Biz İmam-Hatib’e giderken, aslında kolayı değil, zoru seçtik. İş güç sahibi olmak, memur olmak için değil, haksızlığa, her türlü zorluğa karşı direnmeyi seçtik. Çileyi, mücadeleyi, mücahedeyi seçtik. Uykuyu değil, uykusuzluğu, istirahati değil yorulmayı seçtik.
Sakarya şiiri İmam Hatip misyonunu anlatır, “Lale Devri”ni ya da “Papatyalar”ı değil. “Öz yurdunda garip, öz vatanında parya” muamelesi görenlerin hikâyesini anlatır.
“İnsandır sanıyordum mukaddes yüke hamal. / Hamallık ki, sonunda, ne rütbe var, ne de mal, / Yalnız acı bir lokma, zehirle pişmiş aştan; / Ve ayrılık, anneden, vatandan, arkadaştan.”
7 yıllık okulu, 7 okul değiştirerek, 9 yılda bitirebildim, hep 4,5’dan 5 alarak, 10 üzerinden.
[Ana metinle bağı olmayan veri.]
NT5052 (franciscozorrilla/melanie_screen_GEMs): Glycine and Serine Metabolism
Organism: an organism or community that the file does not name
10 reactions and 10 genes.
The model file names no subsystems; reactions are grouped by the subsystem or pathway that their identifiers have in BiGG, VMH, KEGG or MetaCyc.

reaction | equation | compartment | EC | gene rule | PMID
DSERDHr: D-serine dehydrogenase | Nicotinamide adenine dinucleotide phosphate + D-Serine ⇌ 2-Aminomalonate semialdehyde + H+ + Nicotinamide adenine dinucleotide phosphate - reduced | cytosol | - | NZ_JADNLF010000018_1_9 | -
LSERDHr: L-serine dehydrogenase | Nicotinamide adenine dinucleotide phosphate + L-Serine ⇌ 2-Aminomalonate semialdehyde + H+ + Nicotinamide adenine dinucleotide phosphate - reduced | cytosol | 1.1.1.276 | NZ_JADNLF010000018_1_9 | -
GLYCK2: Glycerate kinase | ATP + (R)-Glycerate → D-Glycerate 2-phosphate + ADP + H+ | cytosol | 2.7.1.31 | NZ_JADNLF010000003_1_272 | -
PGCD: Phosphoglycerate dehydrogenase | 3-Phospho-D-glycerate + Nicotinamide adenine dinucleotide → 3-Phosphohydroxypyruvate + H+ + Nicotinamide adenine dinucleotide - reduced | cytosol | 1.1.1.95 | NZ_JADNLF010000003_1_279 | -
PSERT: Phosphoserine transaminase | 3-Phosphohydroxypyruvate + L-Glutamate → 2-Oxoglutarate + O-Phospho-L-serine | cytosol | 2.6.1.52 | NZ_JADNLF010000003_1_280 | -
PSP_L: Phosphoserine phosphatase (L-serine) | H2O + O-Phospho-L-serine → Phosphate + L-Serine | cytosol | 3.1.3.3 | NZ_JADNLF010000003_1_67 | -
GHMT2r: Glycine hydroxymethyltransferase, reversible | L-Serine + 5,6,7,8-Tetrahydrofolate ⇌ Glycine + H2O + 5,10-Methylenetetrahydrofolate | cytosol | 2.1.2.1 | NZ_JADNLF010000003_1_139 | -
GLYAT: Glycine C-acetyltransferase | Acetyl-CoA + Glycine ⇌ L-2-Amino-3-oxobutanoate + Coenzyme A | cytosol | 2.3.1.37 | NZ_JADNLF010000003_1_57 or NZ_JADNLF010000012_1_20 | -
SERD_L: L-serine deaminase | L-Serine → Ammonium + Pyruvate | cytosol | 4.3.1.19 | NZ_JADNLF010000006_1_221 or NZ_JADNLF010000013_1_83 | -
SERD_D: D-serine deaminase | D-Serine → Ammonium + Pyruvate | cytosol | 4.3.1.18 | NZ_JADNLF010000006_1_221 | -
- Guanosine + H2O + H+ <=> Ammonium + xanthosine in the cytosol. Guanosine Aminohydrolase (EC 3.5.4.15), encoded by EC2850750_RS09200.
- H2O + xanthosine => D-ribose + Xanthine in the cytosol. Xanthosine hydrolase (EC 3.2.2.8), encoded by EC2850750_RS01200 or EC2850750_RS13160.
- H2O + Xanthosine 5-phosphate => phosphate + xanthosine in the cytosol. 5-Nucleotidase (XMP) (EC 3.1.3.5), encoded by EC2850750_RS03555.
- ADP + Reduced thioredoxin => dADP + H2O + Oxidized thioredoxin in the cytosol. Ribonucleoside-Diphosphate Reductase (ADP) (EC 1.17.4.1), encoded by EC2850750_RS13515 or (EC2850750_RS16085 and EC2850750_RS16090 and EC2850750_RS16080) or EC2850750_RS13510.
- GDP + Reduced thioredoxin => dGDP + H2O + Oxidized thioredoxin in the cytosol. Ribonucleoside-Diphosphate Reductase (GDP) (EC 1.17.4.1), encoded by EC2850750_RS13515 or (EC2850750_RS16080 and EC2850750_RS16090 and EC2850750_RS16085) or EC2850750_RS13510.
- Reduced thioredoxin + UDP => dUDP + H2O + Oxidized thioredoxin in the cytosol. Ribonucleoside-Diphosphate Reductase (UDP) (EC 1.17.4.1), encoded by EC2850750_RS13515 or (EC2850750_RS16085 and EC2850750_RS16090 and EC2850750_RS16080) or EC2850750_RS13510.
- ATP + Reduced thioredoxin => dATP + H2O + Oxidized thioredoxin in the cytosol. ribonucleoside-triphosphate reductase (ATP) (EC 1.17.4.2), encoded by EC2850750_RS25045.
- GTP + Reduced thioredoxin => dGTP + H2O + Oxidized thioredoxin in the cytosol. ribonucleoside-triphosphate reductase (GTP) (EC 1.17.4.2), encoded by EC2850750_RS25045.
- ATP + H+ + sulfate => 5-adenylyl sulfate(2-) + Diphosphate in the cytosol. Sulfate Adenylyltransferase (EC 2.7.7.4), encoded by 1116019.3.3215_9.peg or 1116019.3.3216_10.peg.
- 5-adenylyl sulfate(2-) + ATP => ADP + H+ + Phosphoadenosine phosphosulfate in the cytosol. Adenylyl-Sulfate Kinase (EC 2.7.1.25), encoded by 1116019.3.3214.peg.
- ATP + Thymidine => ADP + dTMP + H+ in the cytosol. Thymidine Kinase (ATP:Thymidine) (EC 2.7.1.145, 2.7.1.21), encoded by (WP_000068079.1 or EC2850750_RS08145) or WP_001173673.1.
- ATP + UMP <=> ADP + UDP in the cytosol. UMP Kinase (EC 2.7.4.14, 2.7.4.22, 2.7.4.4), encoded by (WP_001220233.1 or EC2850750_RS03525) or (EC2850750_RS24135 or WP_001295237.1 or EC2850750_RS21790).
- Cytidine + ITP(3-) => CMP + H+ + IDP(3-) in the cytosol. ITPcytidine 5-phosphotransferase (EC 2.7.4.14), encoded by (EC2850750_RS06200 or WP_000125016.1) or (WP_000808376.1 or EC2850750_RS16765).
- ATP + IDP(3-) <=> ADP + ITP(3-) in the cytosol. Nucleoside-Diphosphate Kinase (ATP:IDP) (EC 2.7.4.6), encoded by EC2850750_RS15140 or WP_000963837.1.

Genes: WP_001388792.1, EC2850750_RS24930, EC2850750_RS21895, WP_001714533.1, 1116019.3.693_17.peg, EC2850750_RS03525, WP_001220233.1, WP_001388708.1, EC2850750_RS22635, EC2850750_RS18700, EC2850750_RS01590, WP_001269527.1, EC2850750_RS18595, WP_000917117.1, 1116019.3.3214.peg, 1116019.3.4826.peg, WP_001714098.1, EC2850750_RS09365, EC2850750_RS01325, EC2850750_RS24935, EC2850750_RS18585, EC2850750_RS16645, WP_001388528.1, EC2850750_RS19450, EC2850750_RS09005, WP_001295424.1, EC2850750_RS16765, WP_000808376.1, EC2850750_RS06200, WP_000125016.1, WP_000567490.1, EC2850750_RS10740, WP_001234767.1, EC2850750_RS09010, WP_001295237.1, EC2850750_RS24135, EC2850750_RS21790, WP_001257000.1, EC2850750_RS07185, WP_000068079.1, EC2850750_RS08145, WP_001173673.1, EC2850750_RS26045, WP_000224877.1, 1116019.3.306.peg, 1116019.3.2942_17.peg, EC2850750_RS13160, EC2850750_RS01200, EC2850750_RS03540, EC2850750_RS00385, EC2850750_RS22490, WP_001299253.1, EC2850750_RS02525, EC2850750_RS17220, EC2850750_RS17225, EC2850750_RS17230, 1116019.3.2941_19.peg, EC2850750_RS15140, WP_000963837.1, 1116019.3.2953_16.peg, EC2850750_RS03555, WP_000057094.1, EC2850750_RS21800, EC2850750_RS16665, EC2850750_RS13515, EC2850750_RS16085, EC2850750_RS16090, EC2850750_RS16080, EC2850750_RS13510, EC2850750_RS25045, 1116019.3.3215_9.peg, 1116019.3.3216_10.peg, 1116019.3.3315_20.peg, EC2850750_RS09200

Çünkü dersten çok başka kitaplar okuyorduk. Büyük hayallerimiz vardı, gerçekleştirmemiz gereken. Biliyorduk ki, hayal gerçeğin anasıdır. Davamız belli idi: “Bir hayata çattık ki, hayata kurmuş pusu. / Geldi ölümlü yalan, gitti ölümsüz gerçek;” Ve geri gelmeliydi ölümsüz gerçek. Allah’ın rızasının tecellisinin vesilesi olmalıydık. “Akrebin kıskacında yoğurmuştu bizi kader”
Ve biz Allah’a ve ahiret gününe iman etmiştik. “Bu dâva hor, bu dâva öksüz, bu dâva büyük!..” diye çıkmıştık yola, davası görülmeyen davalar vardı görülmesi gereken. Hem de bir ömür boyu süren, bitmeyen davalar..
Biz kanaryaların, ebabil kuşlarının görevi “Fil ordusunu yenmek”, Bir Hüdhüd mesajı ile “binbir başlı kartalı yakalamak”tı ensesinden. İman etmiştik, Allah’ın kolaylaştırdığında daha kolay ve zorlaştırdığından daha zor bir iş yoktur. Ve Allah, bizim ellerimizle zalimleri cezalandırmak ve mazlumlara yardım etmek istemektedir.
Hocam, senin bitti dünya sürgünün. Oradaki dostların buradakilerden daha fazla. Allah’ın daveti gerçekleşti. Biz beklemedeyiz.
“Ölüm Asude bir Bahar ülkesidir bir rind’e!” Halimizi arzed ahir zaman peygamberi Resul-ü Kibriya’ya. Allah, sana ve bizlere, hayatta kalan aile, akraba ve dostlarına rahmet eylesin. İnna lillah ve inna ileyhi raciun.
Selam ve dua ile.
Onun adına, “İstanbul / Pendik’te Hulusi Özkul İmam Hatip Ortaokulu” olduğunu da hatırlatalım.